On 1 December 1989, The New York Times reported that Shell Oil Company had agreed to pay $19.75 million “for spilling more than 400,000 gallons of crude oil into San Francisco Bay”. Shell said that it had “spent an additional $14 million in cleaning up the spill, when oil flowed from a pipe at its Martinez refinery in April 1988”. Oil leaked out from a 12.5-million-gallon storage tank at the manufacturing complex 40 miles northeast of San Francisco. The Government said that several Federal regulations were broken. According to the article at least 250 birds and 50 other animals were found dead and a valuable wildlife habitat was ruined and tidal marshlands would take 10 years to recover.

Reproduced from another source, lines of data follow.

Further reactions:
- 4-Hydroxy-3-polyprenylbenzoate => 2-Polyprenylphenol. 2-Polyprenylphenol + CO2 <=> 4-Hydroxy-3-polyprenylbenzoate (R04985, EC 4.1.1.98). Catalysed by flavin prenyltransferase: ubiX (BSUB_00412).
- 2-Methoxy-6-all-trans-polyprenyl-1,4-benzoquinol => 5-Methoxy-2-methyl-3-(all-trans-polyprenyl)benzene-1,4-diol. S-Adenosyl-L-methionine + 2-Methoxy-6-all-trans-polyprenyl-1,4-benzoquinol <=> S-Adenosyl-L-homocysteine + 5-Methoxy-2-methyl-3-(all-trans-polyprenyl)benzene-1,4-diol (R09737, EC 2.1.1.201). Catalysed by demethylmenaquinone methyltransferase / 2-methoxy-6-polyprenyl-1,4-benzoquinol methylase: menH.
- Cob(II)yrinate a,c diamide => Adenosyl cobyrinate a,c diamide. 2 ATP + 2 Cob(II)yrinate a,c diamide + [Reduced NADPH---hemoprotein reductase] <=> 2 Triphosphate + 2 Adenosyl cobyrinate a,c diamide + [Oxidized NADPH---hemoprotein reductase] (R12184, EC 2.5.1.17). Catalysed by cob(I)alamin adenosyltransferase: yvqK (BSUB_03540).
- D-Fructose 6-phosphate => D-Mannose 6-phosphate. D-Mannose 6-phosphate <=> D-Fructose 6-phosphate (R00772, EC 5.3.1.8). Catalysed by mannose-6-phosphate isomerase: gmuF (BSUB_00645), manA (BSUB_01309), yvyI (BSUB_03812).
- D-Glucose 1-phosphate => UDP-glucose. UTP + D-Glucose 1-phosphate <=> Diphosphate + UDP-glucose (R00289, EC 2.7.7.9). Catalysed by UTP--glucose-1-phosphate uridylyltransferase: yngB (BSUB_01956), ytdA (BSUB_03275), gtaB (BSUB_03798), BSUB_03802.
- UDP-glucose => UDP-glucuronate. UDP-glucose + H2O + 2 NAD+ <=> UDP-glucuronate + 2 NADH + 2 H+ (R00286, EC 1.1.1.22). Catalysed by UDPglucose 6-dehydrogenase: ytcA (BSUB_03276), tuaD (BSUB_03789), ugd (BSUB_03856).
- 2-Oxo-3-hydroxy-4-phosphobutanoate <=> O-Phospho-4-hydroxy-L-threonine. O-Phospho-4-hydroxy-L-threonine + 2-Oxoglutarate <=> 2-Oxo-3-hydroxy-4-phosphobutanoate + L-Glutamate (R05085, EC 2.6.1.52). Catalysed by phosphoserine aminotransferase: serC (BSUB_01099).
- Thiamin monophosphate => Thiamine. Thiamin monophosphate + H2O <=> Thiamine + Orthophosphate (R02135, EC 3.1.3.1). Catalysed by alkaline phosphatase: phoB, phoA.
- Thiamine => Thiamin diphosphate. ATP + Thiamine <=> AMP + Thiamin diphosphate (R00619, EC 2.7.6.2). Catalysed by thiamine pyrophosphokinase: thiN (BSUB_01711).
- Pimelate => Pimeloyl-CoA. ATP + Pimelate + CoA <=> AMP + Diphosphate + Pimeloyl-CoA (R03209, EC 6.2.1.14). Catalysed by 6-carboxyhexanoate--CoA ligase: bioW (BSUB_03213).
- Phosphoenolpyruvate => (2R)-O-Phospho-3-sulfolactate. (2R)-O-Phospho-3-sulfolactate <=> Sulfite + Phosphoenolpyruvate (R07476, EC 4.4.1.19). Catalysed by phosphosulfolactate synthase: yitD (BSUB_01192).
- (2R)-O-Phospho-3-sulfolactate => (2R)-3-Sulfolactate. (2R)-O-Phospho-3-sulfolactate + H2O <=> (2R)-3-Sulfolactate + Orthophosphate (R05789, EC 3.1.3.71). Catalysed by 2-phosphosulfolactate phosphatase: yitC (BSUB_01191).
- Long-chain acyl-[acyl-carrier protein] => Pimeloyl-[acyl-carrier protein]. Long-chain acyl-[acyl-carrier protein] + 2 Reduced flavodoxin + 3 Oxygen <=> Pimeloyl-[acyl-carrier protein] + n-Alkanal + 2 Oxidized flavodoxin + 3 H2O (R10123, EC 1.14.14.46). Catalysed by pimeloyl-[acyl-carrier protein] synthase: bioI (BSUB_03208).
- 3-Aminopropanal => beta-Alanine. 3-Aminopropanal + NAD+ + H2O <=> beta-Alanine + NADH + H+ (R00904, EC 1.2.1.3). Catalysed by aldehyde dehydrogenase (NAD+): dhaS (BSUB_02078), ywdH (BSUB_04032), aldY (BSUB_04122), aldX (BSUB_04228).
- 8-Amino-7-(carboxyamino)nonanoate => Dethiobiotin. 8-Amino-7-(carboxyamino)nonanoate + ATP <=> Dethiobiotin + ADP + Orthophosphate (R12934, EC 6.3.3.3). Catalysed by dethiobiotin synthetase: bioD.
- [Lipoyl-carrier protein E2]-N6-octanoyl-L-lysine => Enzyme N6-(dihydrolipoyl)lysine. [Lipoyl-carrier protein E2]-N6-octanoyl-L-lysine + [Fe-S] cluster scaffold protein carrying a [4Fe-4S]2+ cluster + 2 S-Adenosyl-L-methionine + 2 Reduced [2Fe-2S] ferredoxin + 8 H+ <=> Enzyme N6-(dihydrolipoyl)lysine + [Fe-S] cluster scaffold protein + 2 Hydrogen sulfide + 4 Fe2+ + 2 L-Methionine + 2 5'-Deoxyadenosine + 2 Oxidized [2Fe-2S] ferredoxin (R12423, EC 2.8.1.8). Catalysed by lipoyl synthase: lipA.
- D-Ribose 5-phosphate + D-Glyceraldehyde 3-phosphate + L-Glutamine => Pyridoxal phosphate. D-Ribose 5-phosphate + D-Glyceraldehyde 3-phosphate + L-Glutamine <=> Pyridoxal phosphate + L-Glutamate + 3 H2O + Orthophosphate (R10089, EC 4.3.3.6). Catalysed by pyridoxal 5'-phosphate synthase pdxS subunit: pdxS (BSUB_00016); pyridoxal 5'-phosphate synthase pdxT subunit: pdxT (BSUB_00017).
- 4-Amino-4-deoxychorismate => 4-Aminobenzoate. 4-Amino-4-deoxychorismate <=> 4-Aminobenzoate + Pyruvate (R05553, EC 4.1.3.38). Catalysed by 4-amino-4-deoxychorismate lyase: pabC (BSUB_00089).
- Phylloquinone => Phylloquinol. Phylloquinone + NADH + H+ <=> Phylloquinol + NAD+ (R03816, EC 1.6.5.2). Catalysed by NAD(P)H dehydrogenase (quinone): yhcB (BSUB_00998).
- Heme => Heme O. Heme + H2O + trans,trans-Farnesyl diphosphate <=> Heme O + Diphosphate (R07411, EC 2.5.1.141). Catalysed by heme o synthase: ctaO (BSUB_01316), ctaB (BSUB_01617).
- Heme O => Heme A. Heme O + H2O + 2 Acceptor <=> Heme A + 2 Reduced acceptor (R07412, EC 1.17.99.9). Catalysed by heme a synthase: ctaA (BSUB_01616).
- GTP => 7,8-Dihydroneopterin 3'-triphosphate. GTP + H2O <=> 7,8-Dihydroneopterin 3'-triphosphate + Formate (R00424, EC 3.5.4.16). Catalysed by GTP cyclohydrolase IA: folEA; GTP cyclohydrolase IB: folEB.
- 7,8-Dihydroneopterin 3'-triphosphate => 6-Pyruvoyltetrahydropterin. 7,8-Dihydroneopterin 3'-triphosphate <=> 6-Pyruvoyltetrahydropterin + Triphosphate (R04286, EC 4.2.3.12). Catalysed by 6-pyruvoyltetrahydropterin/6-carboxytetrahydropterin synthase: queD (BSUB_01493).
- 4-Methyl-5-(2-phosphooxyethyl)thiazole + 4-Amino-5-hydroxymethyl-2-methylpyrimidine diphosphate => Thiamin monophosphate. 4-Amino-5-hydroxymethyl-2-methylpyrimidine diphosphate + 4-Methyl-5-(2-phosphooxyethyl)thiazole <=> Diphosphate + Thiamin monophosphate (R03223, EC 2.5.1.3). Catalysed by thiamine-phosphate pyrophosphorylase: thiE.
- Menaquinone => Menaquinol. Menaquinone + H+ + NADH <=> Menaquinol + NAD+ (R02964, EC 1.6.5.2). Catalysed by NAD(P)H dehydrogenase (quinone): yhcB.
- NAD+ => NADP+. ATP + NAD+ <=> ADP + NADP+ (R00104, EC 2.7.1.23). Catalysed by NAD+ kinase: ppnKA (BSUB_01263), ppnKB (BSUB_03144).
- Dihydrofolate <=> Folate. Dihydrofolate + NAD+ <=> Folate + NADH + H+ (R02235, EC 1.5.1.3). Catalysed by dihydrofolate reductase: dfrA.
- Folate => Tetrahydrofolate. Tetrahydrofolate + 2 NAD+ <=> Folate + 2 NADH + 2 H+ (R00937, EC 1.5.1.3). Catalysed by dihydrofolate reductase: dfrA.
- Tetrahydrofolate <=> THF-L-glutamate. ATP + Tetrahydrofolate + L-Glutamate <=> ADP + Orthophosphate + THF-L-glutamate (R00942, EC 6.3.2.17). Catalysed by dihydrofolate synthase / folylpolyglutamate synthase: folC.
- Folate => Tetrahydrofolate. Tetrahydrofolate + 2 NADP+ <=> Folate + 2 NADPH + 2 H+ (R00940, EC 1.5.1.3). Catalysed by dihydrofolate reductase: dfrA.
- Dihydrofolate <=> Folate. Dihydrofolate + NADP+ <=> Folate + NADPH + H+ (R02236, EC 1.5.1.3). Catalysed by dihydrofolate reductase: dfrA.
- Thiamine => 5-(2-Hydroxyethyl)-4-methylthiazole + 4-Amino-5-hydroxymethyl-2-methylpyrimidine. Thiamine + H2O <=> 4-Amino-5-hydroxymethyl-2-methylpyrimidine + 5-(2-Hydroxyethyl)-4-methylthiazole + H+ (R02133, EC 3.5.99.2). Catalysed by thiaminase (transcriptional activator TenA): tenA (BSUB_01267).
- 4-Amino-5-hydroxymethyl-2-methylpyrimidine => 4-Amino-2-methyl-5-(phosphooxymethyl)pyrimidine. ATP + 4-Amino-5-hydroxymethyl-2-methylpyrimidine <=> ADP + 4-Amino-2-methyl-5-(phosphooxymethyl)pyrimidine (R03471, EC 2.7.1.49). Catalysed by hydroxymethylpyrimidine/phosphomethylpyrimidine kinase: thiD.
- 5-(2-Hydroxyethyl)-4-methylthiazole => 4-Methyl-5-(2-phosphooxyethyl)thiazole. ATP + 5-(2-Hydroxyethyl)-4-methylthiazole <=> ADP + 4-Methyl-5-(2-phosphooxyethyl)thiazole (R04448, EC 2.7.1.50). Catalysed by hydroxyethylthiazole kinase: thiM (BSUB_04068).
- Enzyme N6-(dihydrolipoyl)lysine <=> Enzyme N6-(lipoyl)lysine. Enzyme N6-(dihydrolipoyl)lysine + NAD+ <=> Enzyme N6-(lipoyl)lysine + NADH + H+ (R07618, EC 1.8.1.4). Catalysed by dihydrolipoyl dehydrogenase: acoL (BSUB_00884), pdhD (BSUB_01589), lpdV (BSUB_02580).
- Pyridoxal <=> Pyridoxal phosphate. ATP + Pyridoxal <=> ADP + Pyridoxal phosphate (R00174, EC 2.7.1.35). Catalysed by pyridoxine kinase: pdxK (BSUB_04038).
- L-Methionine => S-Adenosyl-L-methionine. Orthophosphate + Diphosphate + S-Adenosyl-L-methionine <=> ATP + L-Methionine + H2O (R00177, EC 2.5.1.6). Catalysed by S-adenosylmethionine synthetase: metK (BSUB_03245).
- Nicotinate => Nicotinate D-ribonucleotide. Nicotinate D-ribonucleotide + Diphosphate + ADP + Orthophosphate <=> Nicotinate + 5-Phospho-alpha-D-ribose 1-diphosphate + ATP + H2O + H+ (R01724, EC 6.3.4.21). Catalysed by nicotinate phosphoribosyltransferase: pncB (BSUB_03394).
- Cob(I)alamin => Cobamide coenzyme. ATP + Cob(I)alamin <=> Triphosphate + Cobamide coenzyme (R01492, EC 2.5.1.17). Catalysed by cob(I)alamin adenosyltransferase: yvqK.
- Pyridoxine <=> Pyridoxine phosphate. ATP + Pyridoxine <=> ADP + Pyridoxine phosphate (R01909, EC 2.7.1.35). Catalysed by pyridoxine kinase: pdxK.
- L-Cysteine => [Enzyme]-S-sulfanylcysteine. [Enzyme]-cysteine + L-Cysteine <=> [Enzyme]-S-sulfanylcysteine + L-Alanine (R07460, EC 2.8.1.7). Catalysed by cysteine desulfurase: yrvO (BSUB_02935), nifS (BSUB_02974), iscS (BSUB_03149).
- Octanoic acid => [Lipoyl-carrier protein E2]-N6-octanoyl-L-lysine. ATP + Octanoic acid + Lipoyl-carrier protein E2 <=> [Lipoyl-carrier protein E2]-N6-octanoyl-L-lysine + AMP + Diphosphate (R12429, EC 6.3.1.20). Catalysed by lipoate---protein ligase: lplJ (BSUB_01122).
- 7,8-Dihydrobiopterin => Tetrahydrobiopterin. Tetrahydrobiopterin + NADP+ <=> 7,8-Dihydrobiopterin + NADPH + H+ (R11765, EC 1.5.1.3). Catalysed by dihydrofolate reductase: dfrA.
- THF-polyglutamate <=> THF-polyglutamate. ATP + THF-polyglutamate(n) + L-Glutamate <=> ADP + Orthophosphate + THF-polyglutamate(n+1) (R04241, EC 6.3.2.17). Catalysed by dihydrofolate synthase / folylpolyglutamate synthase: folC.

On 8 February 1995, an article in the The New York Times headlined “Shell Settles Dumping Suit for $3 Million” revealed that Shell Oil Company had agreed to settle a lawsuit alleging that it had been “dumping illegal amounts of selenium into San Francisco Bay and the Sacramento-San Joaquin River Delta”. As part of the settlement, Shell agreed “to reduce the selenium released in wastewater at its Martinez refinery”. The article said that selenium is a nutrient in small amounts but is toxic in larger doses. While admitting Shell had exceeded permitted limits, company officials claimed that the selenium discharges in the strait were not enough to harm the environment.

On 9 May 2007, the Houston Chronicle newspaper reported that Shell Oil Products, a subsidiary of Shell Oil Company, had been fined $2.9 million for equipment failure “that sent 925 tons of excess carbon monoxide into the air”. According to the article, “the pollution-causing emissions escaped the refinery in Martinez, California over the course of a week”. Karen M. Schkolnick, a spokeswoman for the Bay Area Air Quality Management District, was quoted as saying that “The fine reflects the size of the incident and the fact that human errors compounded the situation” and that “It was a series of either bad judgements or mechanical failures and it led to this acute situation”. Steve Lesher, a spokesman for the Martinez refinery, was quoted as conceding that Shell had not contested the Air District’s claims, “but is proud of its pollution control record”. Lesher went on to say “We have rigorous maintenance standards, and you hope something like this never happens and you work to make sure it doesn’t happen.”